Seyit Rıza’nın darağacına giderken söylediği gibi, Dersim konusunda devletin hile ve yalanları çok ustacadır ve gerçekten bu hilelerle baş etmek kolay değildir. Devlet işlediği büyük suçlara rağmen 37-38 olaylarının sorumluluğunu Dersim insanına yüklemiş, Dersim’i durduk yerde devlete isyan eden ‘eşkiyalar“ olarak göstermeye devam etmiştir. Üstelik, bu görüş Türk toplumu tarafından büyük ölçüde kabul görmüştür. Bu dış basınç ve tarih manipülasyonu kısmen Dersimlileri de etkisi altına almış ve Dersimlilerde bir „suçluluk psikolojisi“ oluşturmuştur. Öyle ki, uzun bir süre Dersimlilerin bir bölümü ‘Dersimliler direnmeseydi 38 soykırımı yaşanmayacaktı’ gibi görüşlere inanmışlardır. Söyleyebiliriz ki, bugün Dersim toplumu bu geriliklerini büyük ölçüde aşmıştır. Ancak bütün bu tecrübelere ve ortaya çıkan planlara rağmen günümüzde devletin yeniden Kürdistan’da başlattığı soykırım savaşı karşısında aynı yaklaşımı gösteren kesimlerin olduğunu görüyoruz. Bu kesimler de ‘barikatlar ve hendekler olmasaydı devlet saldırmazdı’ görüşünü ileri sürüyorlar. Bu yaklaşımın sahiplerine Türk devletinin özellikle Dersim’de yaptıklarını iyi incelemelerini öneriyoruz.
Yüz yıllarca korunan özerklik konumu Dersimlinin özgürlüğüne düşkünlüğünü ve özgürlüğünü korumak için gösterdiği direncin göstergesidir. 1938’de gerçekleşen bastırma ve işgal sonucunda direnç büyük ölçüde kırılsa da, toplumsal-kültürel gelenek içinde özgürlük istemi ve direnci yok edilememiştir. Nitekim, 60’li yıllardan itibaren bu istem ve direnç gelişen sol-sosyalist hareket içinde yeniden canlanmıştır. Dersim ile ilgili bugün ve gelecek açısından yapılacak değerlendirmelerde, 38’de kırılan ancak yok edilemeyen bu yüzlerce yıllık direncin dikkate alınmasının büyük bir önemi vardır.

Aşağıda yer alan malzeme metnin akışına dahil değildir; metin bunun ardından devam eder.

- Two linked disacharide pentapeptide murein units (uncrosslinked, middle of chain) + Undecaprenyl-diphospho-N-acetylmuramoyl-(N-acetylglucosamine)-L-ala-D-glu-meso-2,6-diaminopimeloyl-D-ala-D-ala => H+ + Three linked disacharide pentapeptide murein units (uncrosslinked, middle of chain) + Undecaprenyl diphosphate in the extracellular space. Murein polymerizing transglycosylase 2 (three linked units), encoded by WP_003473636.1.
- Three linked disacharide pentapeptide murein units (uncrosslinked, middle of chain) => 2 D-Alanine + Three disacharide linked murein units (pentapeptide crosslinked tetrapeptide (A2pm->D-ala) tetrapeptide corsslinked tetrapeptide (A2pm->D-ala)) (middle of chain) in the extracellular space. Murein crosslinking transpeptidase 1A:(A2pm->D-ala) (periplasm), encoded by WP_003473636.1.
- H2O + Three disacharide linked murein units (pentapeptide crosslinked tetrapeptide (A2pm->D-ala) tetrapeptide corsslinked tetrapeptide (A2pm->D-ala)) (middle of chain) => D-Alanine + Three disacharide linked murein units (tetrapeptide crosslinked tetrapeptide (A2pm->D-ala) & tetrapeptide corsslinked tetrapeptide (A2pm->D-ala)) (middle of chain) in the extracellular space. Murein D,D-carboxypeptidase (murein5px4px4p) (periplasm) (EC 3.4.16.4), encoded by WP_003466247.1 or WP_003466272.1.
- H2O + Undecaprenyl diphosphate => H+ + Phosphate + Undecaprenyl phosphate in the extracellular space. Undecaprenyl-diphosphatase (periplasm), encoded by WP_040513496.1.
- 2 Undecaprenyl-diphospho-N-acetylmuramoyl-(N-acetylglucosamine)-L-ala-D-glu-meso-2,6-diaminopimeloyl-D-ala-D-ala => 2 H+ + Two linked disacharide pentapeptide murein units (uncrosslinked, middle of chain) + 2 Undecaprenyl diphosphate in the extracellular space. Murein polymerizing transglycosylase, encoded by WP_003473636.1.
- Two linked disacharide pentapeptide murein units (uncrosslinked, middle of chain) => D-Alanine + Two disacharide linked murein units, pentapeptide crosslinked tetrapeptide (A2pm->D-ala) (middle of chain) in the extracellular space. Murein crosslinking transpeptidase 1A:(A2pm->D-ala) (periplasm), encoded by WP_003473636.1.
- H2O + Two disacharide linked murein units, pentapeptide crosslinked tetrapeptide (A2pm->D-ala) (middle of chain) => D-Alanine + Two disacharide linked murein units, tetrapeptide corsslinked tetrapeptide (A2pm->D-ala) (middle of chain) in the extracellular space. Murein D,D-carboxypeptidase (murein5px4p) (periplasm) (EC 3.4.16.4), encoded by WP_003466247.1 or WP_003466272.1.
- Two linked disacharide pentapeptide murein units (uncrosslinked, middle of chain) => D-Alanyl-D-alanine + Two disacharide linked murein units, pentapeptide corsslinked tripeptide (A2pm->A2pm) (middle of chain) in the extracellular space. Murein crosslinking transpeptidase 1B:(A2pm->A2pm) (periplasm), encoded by WP_003473636.1.
- H2O + Two linked disacharide pentapeptide murein units (uncrosslinked, middle of chain) => D-Alanine + Two linked disacharide pentapeptide and tetrapeptide murein units (uncrosslinked, middle of chain) in the extracellular space. Murein D,D-carboxypeptidase (murein5p5p) (periplasm) (EC 3.4.16.4), encoded by WP_003466247.1 or WP_003466272.1.
- H2O + Two linked disacharide pentapeptide and tetrapeptide murein units (uncrosslinked, middle of chain) => D-Alanine + Two linked disacharide tetrapeptide murein units (uncrosslinked, middle of chain) in the extracellular space. Murein D,D-carboxypeptidase (murein5p4p) (periplasm) (EC 3.4.16.4), encoded by WP_003466247.1 or WP_003466272.1.
- CTP + D-Glucose 1-phosphate + H+ <=> Diphosphate + CDP-glucose in the cytosol. Alpha-D-glucose cytidylyltransferase (EC 2.7.7.33), no gene assigned.
- CDP-glucose => H2O + CDP-4-dehydro-6-deoxy-D-glucose in the cytosol. CDP glucose 4 6 dehydratase (EC 4.2.1.45), no gene assigned.
- H+ + NADH + CDP-4-dehydro-6-deoxy-D-glucose => H2O + NAD+ + CDP-4-dehydro-3-6-dideoxy-D-glucose in the cytosol. CDP 4 dehydro 6 deoxyglucose reductase, no gene assigned.
- H+ + NADH + CDP-4-dehydro-3-6-dideoxy-D-glucose => NAD+ + CDP-abequose in the cytosol. CDP abequose synthase, no gene assigned.
- CDP-abequose + Undecaprenyl diphosphate galactose-rhamnose-mannose => CDP + H+ + Undecaprenyl diphosphate galactose-rhamnose-mannose-abequose in the cytosol. Abequosyl transferase, no gene assigned.
- Acetyl-CoA + Undecaprenyl diphosphate galactose-rhamnose-mannose-abequose => CoA + Undecaprenyl diphosphate galactose-rhamnose-mannose-abequose-acetyl in the cytosol. O-antigen Acetyl-Transferase, no gene assigned.
- DTTP + D-Glucose 1-phosphate + H+ => DTDPglucose + Diphosphate in the cytosol. Glucose-1-phosphate thymidylyltransferase (EC 2.7.7.24), no gene assigned.
- DTDPglucose => DTDP-4-dehydro-6-deoxy-D-glucose + H2O in the cytosol. DTDPglucose 4,6-dehydratase (EC 4.2.1.46), encoded by WP_003463649.1 or WP_003465276.1 or WP_003469685.1.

38 ve sonrasında devletin Dersim’e karşı yürüttüğü düşmanca politikalar doğal olarak Dersim insanın benliğinde devlete karşı bir öfke ve yabancılık duygusu yaratmıştır. Dersimlilerin bilenen düzen karşıtı, muhalif, sol eğilimlerinin kaynaklarından birisi bu çelişkidir. Fakat bu çelişki tek başına Dersimlilerin ideolojik-politik eğilimlerini açıklamaya yetmez. Sınıfsal olarak da Dersimliler genel olarak emekçi-yoksul kesimler içinde yer alıyorlar. Öte yandan Dersim’in antik kültürel kaynaklarından beslenen Alevi kültürünün eşitlikçi-sosyal yanı güçlüdür ve bu değerler diğer Alevi kesimler gibi, Dersim toplumunun sosyalist hareketle buluşmasını sağlamıştır.
İran ve Irak’ta yaşayan ve Dersimlilere hem etnik köken ve hem de inanç ve kültür bakımından oldukça yakın olan Yarsani ya da Kakai gruplarının, Aleviler gibi genel eğilim olarak sol-sosyalist hareketler içinde yer almaları, Alevilerin sosyalist hareketle buluşmasının subjektif bir tercihten öte, objektif temellere dayandığını göstermektedir. Alevi ve Yarsani gruplarının sosyalist eğilimlerinin ortak temelinde, Mazdekçiliğin proto-sosyalist karakterinin olduğunu söyleyebiliriz.
Objektif yaklaşılırsa tarih bugünü ve yarını anlamak için bir kılavuzdur.
79. yıldönümünde Dersim 38 soykırımı kurbanlarını saygı ile anıyoruz.